- Born: 21 September 1893
- Died: 2 April 1958 (aged 64)
- Education: Bedford Modern School
- Alma mater: University College, London

= James Mould (lawyer) =

James Mould QC (21 September 1893 – 2 April 1958) was an English barrister, Queen's Counsel, a bencher of Gray's Inn and a fellow of University College London. In 1944, Mould served on the Swan Committee on the Patents and Designs Acts and, in 1947, served as a member of the Committee appointed by the Minister of Supply to inquire into the development and production of Tudor aircraft.

==Early life==
Mould was born on 21 September 1893, the son of John Thomas Mould of Bury, Lancashire. He was educated at Bedford Modern School and University College London. He qualified as an electrical engineer, obtaining a Ph.D in 1921. He was later called to the Bar at Gray's Inn in 1923, building on his knowledge as an engineer by specialising in patent and design cases.

==Career==
Mould built his career as a barrister around patent and design cases.
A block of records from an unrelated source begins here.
H3K4me3 keratinocyte hg19 (part 1 of 2)
Homo sapiens, Enrichr library ENCODE Histone Modifications 2015

Set type: genes marked by a histone modification in a cell type, from ChIP-seq
Resource: http://genome.ucsc.edu/ENCODE/downloads.html

Genes (3344):
A1BG, AADAT, AARD, AASDHPPT, ABAT, ABCD2, ABCE1, ABCG2, ABCG4, ABHD1, ABHD11, ABHD14B, ABHD17B, ABLIM1, ABTB1, ACAD10, ACADM, ACAT2, ACBD3, ACBD7, ACE, ACIN1, ACO1, ACOT1, ACOT12,
ACOT8, ACOXL, ACP2, ACTG1, ACTRT3, ACVR2A, ADAM12, ADAM17, ADAM22, ADAM23, ADAMTS14, ADAMTS17, ADAMTS5, ADAMTSL1, ADAT3, ADCY1, ADGB, ADGRA2, ADGRA3, ADGRB3, ADGRG6, ADGRV1, ADHFE1, ADISSP, ADM2,
ADPRH, ADPRM, ADRB1, AFAP1L1, AFG2A, AFG3L1P, AFMID, AGBL4, AGFG1, AGFG2, AGO2, AGPS, AGR2, AHCTF1, AHDC1, AHI1, AHI1-DT, AIG1, AIP, AK1, AK7, AK9, AKAP13, AKAP5, AKAP7,
AKIRIN2-AS1, AKR7A2, ALAD, ALDH16A1, ALDH1A1, ALDH1A3, ALDH5A1, ALDOC, ALG12, ALG2, ALKAL1, ALKBH4, ALKBH5, ALKBH6, ALX4, AMDHD1, AMDHD2, AMER1, AMIGO1, AMMECR1L, AMOT, AMZ2P1, ANAPC16, ANAPC2, ANGPTL4,
ANKDD1A, ANKIB1, ANKK1, ANKRA2, ANKRD11, ANKRD13A, ANKRD16, ANKRD18A, ANKRD18B, ANKRD18DP, ANKRD20A5P, ANKRD22, ANKRD27, ANKRD28, ANKRD31, ANKRD40, ANKRD45, ANKRD63, ANKS1A, ANKS1B, ANKS3, ANO6, ANOS1, ANTKMT, ANXA4,
ANXA6, AOX1, AP1S2, AP1S3, AP2A1, AP3B1, AP3B2, AP4B1, AP4E1, AP4S1, AP5B1, AP5S1, AP5Z1, APBB1, APBB3, APCDD1L, APH1A, APH1B, APLP2, APOBEC3H, APOC1, APOLD1, APOM, APP, AQP10,
AQP11, ARAP3, ARFIP1, ARHGAP1, ARHGAP11A, ARHGAP11B, ARHGAP12, ARHGAP17, ARHGAP22, ARHGAP27, ARHGAP31, ARHGAP33, ARHGAP40, ARHGAP45, ARHGEF10, ARHGEF11, ARHGEF12, ARHGEF19, ARHGEF37, ARID1A, ARID5B, ARIH2OS, ARL1, ARL14, ARL2,
ARL2-SNX15, ARL3, ARL5B, ARL6, ARMC1, ARMC2, ARMC5, ARMC6, ARMC7, ARMH1, ARMH4, ARPC4, ARPC4-TTLL3, ARRB1, ARRB2, ARSA, ARSK, ARVCF, AS3MT, ASF1B, ASPSCR1, ASXL3, ATF4, ATG10, ATG14,
ATG2B, ATG3, ATG4D, ATP12A, ATP23, ATP5F1D, ATP6V1C2, ATP8B5P, ATRAID, ATRIP, ATRNL1, ATXN2, ATXN2L, ATXN7, AURKA, AUTS2, AXL, B3GNT3, B3GNT9, B4GALNT1, B4GALNT3, B9D1, B9D2, BABAM2, BACE2,
BAG2, BAHD1, BAIAP2, BAK1, BAMBI, BANF1, BANF2, BANP, BAZ1B, BBS4, BBS9, BCAP29, BCAS3, BCKDHA, BCKDHB, BCL2L1, BCL2L12, BCO1, BCO2, BCR, BCS1L, BDKRB1, BEAN1, BEND3, BEX1,
BEX4, BHLHE22, BHLHE41, BHMT2, BICD1, BID, BIN1, BIRC2, BIRC3, BLM, BLOC1S4, BLVRB, BMF, BMP2, BMP3, BMP8B, BMPR1A, BMS1, BMS1P4, BOC, BOD1L1, BORA, BORCS8, BORCS8-MEF2B, BPHL,
BPNT1, BPNT2, BRCA1, BRD9, BRF1, BRINP1, BRPF3, BSDC1, BST1, BTAF1, BTBD3, BTBD9, BTN3A1, BTN3A2, BTN3A3, BUB1, C11orf52, C11orf71, C12orf42, C12orf56, C14orf119, C17orf107, C19orf44, C1GALT1C1, C1orf174,
C1orf220, C1orf56, C1orf74, C1QL4, C1R, C1RL-AS1, C21orf58, C3orf62, C3orf80, C5orf22, C8orf33, C9orf163, C9orf50, CA2, CA5B, CA9, CABCOCO1, CACFD1, CACHD1, CACNA1C, CACNB4, CAMK1, CAMK2G, CAMK2N2, CAMK4,
CAMKMT, CAMTA1, CAPN1, CAPRIN2, CAPS2, CARD16, CARD8, CARD8-AS1, CARINH, CARMIL3, CASK, CASP8AP2, CASP9, CASTOR1, CATSPER2P1, CATSPERE, CBX2, CC2D2A, CCDC102A, CCDC107, CCDC117, CCDC121, CCDC124, CCDC13, CCDC134,
CCDC136, CCDC138, CCDC15, CCDC157, CCDC169, CCDC169-SOHLH2, CCDC175, CCDC180, CCDC184, CCDC186, CCDC22, CCDC28B, CCDC34, CCDC57, CCDC61, CCDC62, CCDC82, CCDC83, CCDC97, CCNA1, CCNJL, CCNK, CCNL2, CCNT1, CCS,
CCSER1, CCZ1B, CD70, CD83, CDC14B, CDC23, CDC25A, CDC25C, CDC26, CDC42EP5, CDCA5, CDH10, CDH11, CDH2, CDK11A, CDK11B, CDK13, CDK19, CDK2AP1, CDK2AP2, CDK5R1, CDK5R2, CDKL1, CDKL2, CDKL5,
CDKN1A, CDNF, CDT1, CDYL2, CECR2, CELSR3, CENATAC, CENPBD1P, CENPK, CENPL, CENPM, CENPN, CENPO, CENPT, CEP135, CEP162, CEP170B, CEP250, CEP57, CEP63, CEP68, CEP76, CERCAM, CERK, CERS2,
CERT1, CETN4P, CFAP119, CFAP144, CFAP161, CFAP221, CFAP263, CFAP298, CFAP410, CFAP44, CFAP46, CFAP53, CFAP65, CFAP68, CFAP77, CFAP91, CFAP95, CHCHD10, CHCHD5, CHD3, CHDH, CHERP, CHFR, CHMP4C, CHMP6,
CHORDC1, CHP2, CHRNA5, CHRNA6, CHRNA7, CHRNB1, CHRNB2, CHST11, CHST13, CHST3, CHST6, CHSY1, CHSY3, CHTF8, CIAPIN1, CIART, CIDEB, CIDECP1, CIMAP3, CIMIP2C, CIMIP5, CIPC, CIRBP-AS1, CIZ1, CKAP2,
CKAP5, CKLF, CKLF-CMTM1, CLBA1, CLCA4, CLCF1, CLDN23, CLDN3, CLEC2A, CLEC2B, CLGN, CLIC3, CLMB, CLMP, CLOCK, CLP1, CLPB, CLPSL2, CLPTM1, CLPTM1L, CLSTN1, CLSTN3, CLTRN, CLXN, CLYBL,
CMPK2, CMSS1, CMTM7, CMTM8, CMYA5, CNKSR1, CNOT2, CNOT8, CNOT9, CNP, CNPY4, CNST, CNTF, CNTFR, CNTNAP1, CNTNAP2, CNTROB, COA5, COA6, COCH, COIL, COL14A1, COL21A1, COL22A1, COL25A1,
COL4A2, COL4A5, COL4A6, COL5A3, COL6A4P1, COL7A1, COL8A1, COMMD10, COPA, COPG1, COPS8, COPZ1, COQ5, COQ6, COQ9, CORO1A, CORO1B, COX11, COXFA4, COXFA4L3, CPD, CPE, CPEB1, CPEB2, CPED1,
CPNE2, CPOX, CPSF7, CR1L, CRABP2, CRACDL, CRACR2A, CRAMP1, CREG1, CRELD1, CRELD2, CRIP2, CRIP3, CRISPLD2, CRTAP, CRTC1, CRTC3, CRYBB2P1, CRYGN, CRYZ, CSAD, CSPG4, CSRP1, CSTF1, CSTF2,
CSTF2T, CTBP2, CTDP1, CTDSP1, CTDSPL, CTDSPL2, CTNS, CTSA, CTSF, CTSH, CTTNBP2, CTU2, CTXN2, CUEDC1, CUL1, CUTC, CWH43, CX3CL1, CXADR, CXCL1, CXCL2, CXCL3, CXCL5, CYB561, CYB561A3,
CYB561D1, CYB561D2, CYB5D1, CYB5D2, CYBC1, CYFIP2, CYP2J2, CYP2U1, CYP39A1, CYP46A1, CYP4F11, CYP4V2, CYP7B1, CYRIB, CYSRT1, DAAM2, DACH1, DACH2, DACT1, DAGLA, DALRD3, DAP3, DAPK2, DAPK3, DARS2,
DAW1, DCAF6, DCBLD1, DCHS2, DCLK2, DCLRE1A, DCPS, DCTN5, DDIT4L, DDO, DDX1, DDX11L2, DDX12P, DDX19A, DDX3X, DDX51, DDX54, DDX60, DDX60L, DEAF1, DEDD, DEF8, DEGS2, DELE1, DENND1A,
DENND1B, DENND2B, DENND2C, DENND6B, DERL3, DEXI, DGAT2, DGCR6L, DGCR8, DGKD, DGKE, DGKG, DHCR7, DHDH, DHFR2, DHRS12, DHRS4, DHRS4L1, DHX35, DHX57, DICER1-AS1, DIPK1A, DIPK2A, DIRAS2, DIS3,
DISC1, DISP2, DISP3, DIXDC1, DKK1, DKK2, DKK4, DLD, DLG1, DLG4, DLGAP1, DLGAP1-AS1, DLL4, DLST, DLX3, DMAC2L, DMAP1, DMRT1, DMXL1, DMXL2, DNAAF11, DNAAF19, DNAAF8, DNAH11, DNAH12,
DNAH6, DNAH7, DNAH8, DNAI3, DNAJC13, DNAJC19, DNAJC28, DNAJC7, DNAJC9, DNASE1L1, DNM1, DNMT3A, DNMT3B, DOC2A, DOCK1, DOCK3, DOCK7, DOCK8, DOCK9, DOK7, DPP3, DPP7, DPY19L2, DPY19L2P2, DPY19L2P4,
DPY19L3, DPYSL2, DRAXIN, DRC1, DRC11, DRC5, DRC8, DROSHA, DSCAM, DSG3, DTX3, DTX3L, DUOX1, DUOXA1, DUOXA2, DUSP10, DUSP19, DUSP2, DUSP26, DUSP29, DXO, DYDC1, DYDC2, DYNC2I2, DYNLRB1,
DYNLRB2, DYNLT2, DYNLT5, DYRK3, DYSF, DZANK1, DZIP3, E2F6, EBF2, EBLN3P, ECD, ECE1, ECHS1, ECT2L, EDARADD, EDN1, EDN2, EED, EEF1AKMT3, EEF1D, EEF1DP3, EEF2, EEIG1, EEIG2, EEPD1,
EFCAB10, EFCAB12, EFCAB13, EFCAB6, EFCAB7, EFHC2, EFHD1, EFNA4, EFNA5, EFNB2, EFS, EGF, EGFEM1P, EGR4, EHD3, EHD4, EHHADH, EID3, EIF1AX, EIF2B5, EIF2S3, EIF3F, EIF4ENIF1, EIF5A, EIF5B,
ELAVL2, ELL3, ELMOD1, ELOB, ELOVL2, ELOVL3, ELP4, EMC4, EMID1, EML1, EN1, ENAH, ENDOG, ENKD1, ENO4, ENOSF1, ENOX1, ENPP2, ENPP4, ENY2, EOGT, EOMES, EP300, EPB41L3, EPB41L4A,
EPB41L4A-DT, EPC2, EPCAM, EPG5, EPHB1, EPHB3, EPHX1, EPHX2, EPM2A, EPS8, EPS8L1, ERAL1, ERBB4, ERC1, ERCC2, ERCC6L2-AS1, ERCC8, ERGIC1, ERICH5, ERICH6, ERLEC1, ERMAP, ERMARD, ERP29, ERP44,
ESM1, ESPL1, ESPN, ETF1, ETNPPL, ETV3, EVC, EVI2B, EXO1, EXOC3, EXOSC1, EXOSC7, EXOSC8, EXTL2, FA2H, FAABTP, FABP5P3, FADS2, FADS6, FAHD2A, FAHD2B, FAM111A, FAM111B, FAM114A2, FAM117B,
FAM120A2P, FAM124A, FAM131C, FAM149A, FAM149B1, FAM153CP, FAM161B, FAM168A, FAM168B, FAM169A, FAM171A1, FAM174C, FAM185A, FAM201A, FAM20C, FAM222A, FAM24B, FAM24B-CUZD1, FAM3A, FAM47E-STBD1, FAM50B, FAM66C, FAM78A, FAM81A, FAM86B1,
FAM91A1, FAN1, FANCA, FANCD2, FANCM, FAS-AS1, FAT1, FAXDC2, FBF1, FBXL13, FBXL15, FBXL16, FBXL19, FBXL21P, FBXL6, FBXL8, FBXO10, FBXO11, FBXO16, FBXO2, FBXO38, FBXO39, FBXO41, FBXO43, FBXO44,
FBXO45, FBXO6, FBXW7, FBXW8, FCHSD1, FCSK, FDX1, FDXACB1, FDXR, FEM1A, FER1L5, FERMT2, FES, FEZF1, FGF14-IT1, FGF19, FGF2, FGFR1OP2, FGGY, FHAD1, FHIP1A, FHIP1B, FIBCD1, FIG4, FIGN,
FIZ1, FJX1, FKBP1A, FKBP1A-SDCBP2, FKBP5, FLJ35024, FLJ37035, FLJ43390, FLT1, FLT3, FLT3LG, FLVCR1, FLVCR2, FLYWCH2, FMC1, FMNL1, FMNL2, FMO4, FNDC4, FOCAD, FOXA1, FOXC2, FOXN2, FOXO4, FOXRED2,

In 1944, Mould served on the Swan Committee on the Patents and Designs Acts and, in 1947, served as a member of the Committee appointed by the Minister of Supply to inquire into the development and production of Tudor aircraft. Of Mould's career as a patent barrister, a tribute published in The Times on 11 April 1958 stated: With this happy and gregarious disposition he combined a conscientious devotion to his specialized field of activity…and an unswerving acceptance of the high Victorian standards of work and duty in which he had been educated.
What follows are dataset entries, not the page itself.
Organism: Homo sapiens
Source: Enrichr library DSigDB
Set type: genes related to a drug: targets, kinase assay hits, perturbation signatures and literature links
Resource: http://tanlab.ucdenver.edu/DSigDB/DSigDBv1.0/

Genes (27):
ACHE, AHR, ALDH1A1, ALOX15, AR, BCHE, CES1, CYP19A1, CYP3A4, ESR1, GAPDH, GNAI1, HPGD, HSD17B10, HSPB1, KCNH2, MAPK1, MAPT, NFE2L2, NR1H4, NR3C1, PPARD, PTGER2, RGS12, TDP1,
TP53, VDR

Gene set: Chloranil TTD 00007128
Regulator (lncRNA or gene): DLEU1 (deleted in lymphocytic leukemia 1)
Species: Homo sapiens
Database: LncTarD

Positively regulated targets (17):
- AKT1 (AKT serine/threonine kinase 1): Renal cell carcinoma, cancer progression(+); PMID 31702026
- BCL2 (BCL2 apoptosis regulator): Renal cell carcinoma, cancer progression(+);apoptosis process(-); PMID 31702026
- Caspase3: Renal cell carcinoma, cancer progression(+);apoptosis process(-); PMID 31702026
- Caspase9: Renal cell carcinoma, cancer progression(+);apoptosis process(-); PMID 31702026
- CDK1 (cyclin dependent kinase 1): Ovarian cancer, ceRNA(miR-490-3p), tumorigenesis(+); PMID 28598010
- CXCR4 (C-X-C motif chemokine receptor 4): Pancreatic ductal adenocarcinoma, ceRNA(miR-381), tumorigenesis(+); PMID 30382579
- DDX5 (DEAD-box helicase 5): Osteosarcoma, ceRNA(miR-671-5p), cell proliferation(+);cell invasion(+);cell migration(+); PMID 31379208
- IGF1R (insulin like growth factor 1 receptor): Hepatocellular carcinoma, ceRNA(miR-490-3p), cell proliferation(+);cell migration(+);cell invasion(+);colony formation(+);epithelial to mesenchymal transition(+);PI3K/AKT signaling pathway(+);tumor growth(; PMID 31207081
- KPNA3 (karyopherin subunit alpha 3): Colorectal cancer, epigenetic regulation, cancer progression(+); Colon cancer, epigenetic regulation, tumorigenesis(+);prognosis(-); Breast cancer, epigenetic regulation, tumorigenesis(+);prognosis(-); PMID 30098595, 30793303
- MEF2D (myocyte enhancer factor 2D): Malignant glioma, ceRNA(miR-421), cell proliferation(+);cell migration(+);cell invasion(+);apoptosis process(-); PMID 31360066
- miR-513a-5p: Nephroblastoma, cell proliferation(+);apoptosis process(-); PMID 33113626
- N-cadherin: Renal cell carcinoma, cancer progression(+);epithelial to mesenchymal transition(+); PMID 31702026
- PRPS1 (phosphoribosyl pyrophosphate synthetase 1): Colorectal cancer, ceRNA(miR-320b), cell proliferation(+);cell invasion(+);cell migration(+); PMID 34113562
- RAB22A (RAB22A, member RAS oncogene family): Breast cancer, ceRNA(miR-300), cell invasion(+);cell migration(+);epithelial to mesenchymal transition(+); PMID 31841195
- RANBP2 (RAN binding protein 2): Nephroblastoma, cell proliferation(+);apoptosis process(-); PMID 33113626
- TRAF4 (TNF receptor associated factor 4): Glioblastoma, cell proliferation(+);apoptosis process(+);angiogenesis(+);cell migration(+); PMID 31257517
- vimentin: Renal cell carcinoma, cancer progression(+);epithelial to mesenchymal transition(+); PMID 31702026

Negatively regulated targets (4):
- BAX (BCL2 associated X, apoptosis regulator): Renal cell carcinoma, cancer progression(+);apoptosis process(-); PMID 31702026
- E-cadherin: Renal cell carcinoma, cancer progression(+);epithelial to mesenchymal transition(+); PMID 31702026
- miR-146b-5p: Premature menopause, sponge, apoptosis process(+); PMID 34740384
- MIR4429 (microRNA 4429): Glioblastoma, sponge, cell proliferation(+);apoptosis process(-); PMID 31713587
# signaling receptor binding (GO:0005102)

Organism: Mus musculus
Source: miEAA, GO Annotations indirect mature

microRNAs (344):
mmu-miR-3095-5p, mmu-miR-1896, mmu-miR-546, mmu-miR-467g, mmu-miR-10a-5p, mmu-miR-328-3p, mmu-miR-222-3p, mmu-miR-101b-3p, mmu-miR-323-3p, mmu-miR-7017-5p, mmu-miR-325-3p, mmu-miR-1968-5p, mmu-miR-29b-1-5p, mmu-miR-136-5p, mmu-miR-3473a, mmu-miR-466b-3p, mmu-miR-466g, mmu-miR-384-3p, mmu-miR-674-5p, mmu-miR-93-5p, mmu-miR-292a-5p, mmu-miR-3094-5p, mmu-miR-466p-5p, mmu-miR-742-3p, mmu-miR-466o-3p,
mmu-miR-322-5p, mmu-miR-297b-5p, mmu-miR-1a-3p, mmu-miR-188-5p, mmu-miR-3474, mmu-miR-3081-3p, mmu-miR-152-3p, mmu-miR-758-3p, mmu-miR-5127, mmu-miR-1943-5p, mmu-miR-466d-5p, mmu-miR-466a-3p, mmu-miR-1894-3p, mmu-miR-3089-5p, mmu-miR-877-5p, mmu-miR-466h-3p, mmu-miR-23b-3p, mmu-miR-207, mmu-miR-5114, mmu-miR-30a-5p, mmu-miR-3102-3p, mmu-miR-453, mmu-miR-19a-3p, mmu-miR-1306-5p, mmu-miR-5627-5p,
mmu-miR-183-5p, mmu-miR-15b-5p, mmu-miR-335-5p, mmu-miR-19b-3p, mmu-miR-802-5p, mmu-miR-1192, mmu-miR-509-5p, mmu-miR-24-3p, mmu-miR-129-5p, mmu-miR-1960, mmu-miR-1224-5p, mmu-miR-688, mmu-miR-582-5p, mmu-miR-669b-5p, mmu-miR-410-3p, mmu-miR-142a-5p, mmu-miR-335-3p, mmu-miR-541-5p, mmu-miR-193a-3p, mmu-miR-182-5p, mmu-miR-362-3p, mmu-miR-297b-3p, mmu-miR-34b-5p, mmu-miR-98-5p, mmu-miR-3966,
mmu-miR-1197-3p, mmu-miR-3109-3p, mmu-miR-148a-3p, mmu-miR-369-3p, mmu-let-7i-5p, mmu-miR-30c-5p, mmu-miR-466m-3p, mmu-miR-1970, mmu-miR-30b-5p, mmu-miR-1942, mmu-miR-329-3p, mmu-miR-499-5p, mmu-miR-291a-5p, mmu-miR-16-5p, mmu-miR-129-2-3p, mmu-miR-20a-5p, mmu-miR-493-3p, mmu-miR-495-3p, mmu-miR-653-5p, mmu-miR-291b-5p, mmu-miR-199a-5p, mmu-miR-410-5p, mmu-miR-291a-3p, mmu-miR-2139, mmu-miR-1b-5p,
mmu-miR-466e-5p, mmu-miR-3059-5p, mmu-miR-448-3p, mmu-miR-466f-3p, mmu-miR-302a-3p, mmu-miR-466c-3p, mmu-miR-344f-3p, mmu-miR-3470a, mmu-miR-125a-5p, mmu-miR-3074-5p, mmu-miR-1912-3p, mmu-miR-743b-3p, mmu-miR-466n-3p, mmu-miR-1199-5p, mmu-miR-103-3p, mmu-miR-298-5p, mmu-miR-599, mmu-miR-669j, mmu-miR-134-5p, mmu-miR-466a-5p, mmu-miR-3106-5p, mmu-miR-669c-5p, mmu-miR-3470b, mmu-miR-466k, mmu-miR-125b-5p,
mmu-miR-362-5p, mmu-miR-741-3p, mmu-miR-3072-3p, mmu-miR-30e-5p, mmu-miR-216b-5p, mmu-miR-145a-5p, mmu-miR-878-3p, mmu-miR-5120, mmu-miR-26a-5p, mmu-miR-876-5p, mmu-miR-144-3p, mmu-miR-1907, mmu-miR-140-5p, mmu-miR-694, mmu-miR-804, mmu-miR-10b-5p, mmu-miR-142a-3p, mmu-miR-679-3p, mmu-miR-7a-5p, mmu-miR-17-5p, mmu-miR-3110-5p, mmu-miR-669n, mmu-miR-451a, mmu-miR-3098-3p, mmu-miR-706,
mmu-miR-1198-5p, mmu-miR-3065-5p, mmu-miR-466i-5p, mmu-miR-106b-5p, mmu-miR-486b-5p, mmu-miR-466d-3p, mmu-miR-882, mmu-miR-205-5p, mmu-miR-467b-5p, mmu-miR-375-3p, mmu-miR-3083-5p, mmu-miR-184-3p, mmu-miR-141-3p, mmu-miR-3066-5p, mmu-miR-3473c, mmu-miR-199a-3p, mmu-miR-150-5p, mmu-miR-290a-5p, mmu-miR-764-3p, mmu-miR-140-3p, mmu-miR-3088-3p, mmu-miR-3079-5p, mmu-miR-690, mmu-miR-1897-5p, mmu-miR-1941-3p,
mmu-miR-302d-3p, mmu-miR-338-5p, mmu-miR-1264-3p, mmu-miR-532-5p, mmu-miR-344d-3p, mmu-miR-1251-5p, mmu-miR-3058-5p, mmu-miR-149-5p, mmu-miR-1933-3p, mmu-miR-181a-5p, mmu-miR-343, mmu-miR-5101, mmu-let-7e-5p, mmu-miR-324-3p, mmu-miR-3060-3p, mmu-miR-331-3p, mmu-miR-3093-5p, mmu-miR-344f-5p, mmu-miR-203-3p, mmu-miR-30d-5p, mmu-miR-101a-3p, mmu-miR-124-3p, mmu-miR-425-5p, mmu-miR-216a-5p, mmu-miR-712-5p,
mmu-miR-1843b-5p, mmu-miR-3471, mmu-miR-346-5p, mmu-miR-539-3p, mmu-miR-669c-3p, mmu-miR-295-3p, mmu-miR-3097-5p, mmu-miR-511-5p, mmu-miR-370-3p, mmu-miR-204-5p, mmu-miR-15a-5p, mmu-miR-669h-3p, mmu-miR-208a-5p, mmu-miR-143-3p, mmu-miR-340-5p, mmu-miR-409-3p, mmu-miR-692, mmu-miR-2136, mmu-miR-669f-3p, mmu-miR-761, mmu-miR-7b-5p, mmu-miR-3475-3p, mmu-miR-568, mmu-miR-3473b, mmu-miR-743a-3p,
mmu-miR-3073a-5p, mmu-let-7b-5p, mmu-miR-376b-3p, mmu-miR-543-3p, mmu-miR-1946b, mmu-miR-466i-3p, mmu-miR-29a-3p, mmu-miR-1187, mmu-miR-224-5p, mmu-miR-5125, mmu-miR-489-3p, mmu-miR-669m-3p, mmu-miR-669g, mmu-miR-433-3p, mmu-miR-3085-3p, mmu-miR-1894-5p, mmu-miR-467f, mmu-miR-875-3p, mmu-miR-759, mmu-miR-31-5p, mmu-miR-33-3p, mmu-miR-9-5p, mmu-miR-181c-5p, mmu-miR-223-3p, mmu-miR-33-5p,
mmu-miR-675-3p, mmu-miR-339-5p, mmu-miR-544-3p, mmu-miR-5107-5p, mmu-miR-200a-3p, mmu-miR-1843a-5p, mmu-miR-148b-3p, mmu-miR-434-3p, mmu-miR-190a-5p, mmu-miR-5133, mmu-miR-466q, mmu-miR-374b-5p, mmu-miR-669i, mmu-miR-1904, mmu-miR-466p-3p, mmu-miR-871-5p, mmu-miR-466l-5p, mmu-miR-1190, mmu-miR-146a-5p, mmu-miR-1929-5p, mmu-miR-1938, mmu-miR-126a-5p, mmu-miR-154-5p, mmu-miR-3064-5p, mmu-miR-3077-3p,
mmu-miR-511-3p, mmu-miR-135a-5p, mmu-miR-344e-3p, mmu-miR-1931, mmu-miR-105, mmu-miR-592-5p, mmu-miR-363-5p, mmu-miR-669k-3p, mmu-miR-186-5p, mmu-miR-497a-5p, mmu-miR-3057-5p, mmu-miR-1930-5p, mmu-miR-139-5p, mmu-miR-665-3p, mmu-miR-873a-5p, mmu-miR-137-3p, mmu-miR-133a-3p, mmu-miR-122-5p, mmu-miR-106a-5p, mmu-miR-181d-5p, mmu-miR-3082-5p, mmu-miR-673-3p, mmu-miR-378a-3p, mmu-miR-1195, mmu-miR-302b-3p,
mmu-miR-3473d, mmu-miR-195a-5p, mmu-miR-450b-5p, mmu-miR-1906, mmu-miR-1955-3p, mmu-miR-3074-1-3p, mmu-miR-686, mmu-miR-200b-3p, mmu-miR-709, mmu-miR-760-5p, mmu-miR-320-3p, mmu-miR-181b-5p, mmu-miR-206-3p, mmu-miR-5103, mmu-miR-1953, mmu-miR-668-3p, mmu-miR-503-5p, mmu-miR-297a-5p, mmu-miR-376c-3p, mmu-miR-384-5p, mmu-miR-135b-5p, mmu-miR-3087-3p, mmu-miR-1981-5p, mmu-miR-125b-2-3p, mmu-miR-381-3p,
mmu-miR-27a-3p, mmu-miR-301b-3p, mmu-miR-214-3p, mmu-miR-193b-3p, mmu-miR-5135, mmu-miR-153-3p, mmu-miR-1971, mmu-miR-466e-3p, mmu-miR-294-3p, mmu-miR-486a-5p, mmu-miR-185-5p, mmu-miR-883a-5p, mmu-miR-1194, mmu-miR-23a-3p, mmu-miR-466n-5p, mmu-miR-1946a, mmu-miR-297c-5p, mmu-miR-466l-3p, mmu-miR-129-1-3p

Mould was made King's Counsel in 1948 and a bencher of Gray's Inn in 1950. In his will, Mould created a scholarship for pupillage candidates at Gray's Inn.

==Family life==
In 1928 he married Alice May Hunt. He died on 2 April 1958; a widow and a daughter survived him. A tribute to Mould was published in The Times on 11 April 1958, written by someone with whom he had shared chambers for twenty years: At the end of a hard day in Court or a lengthy conference his happy stories and cheerful laughter would bubble up fresh and spontaneous when the strain of work was relieved.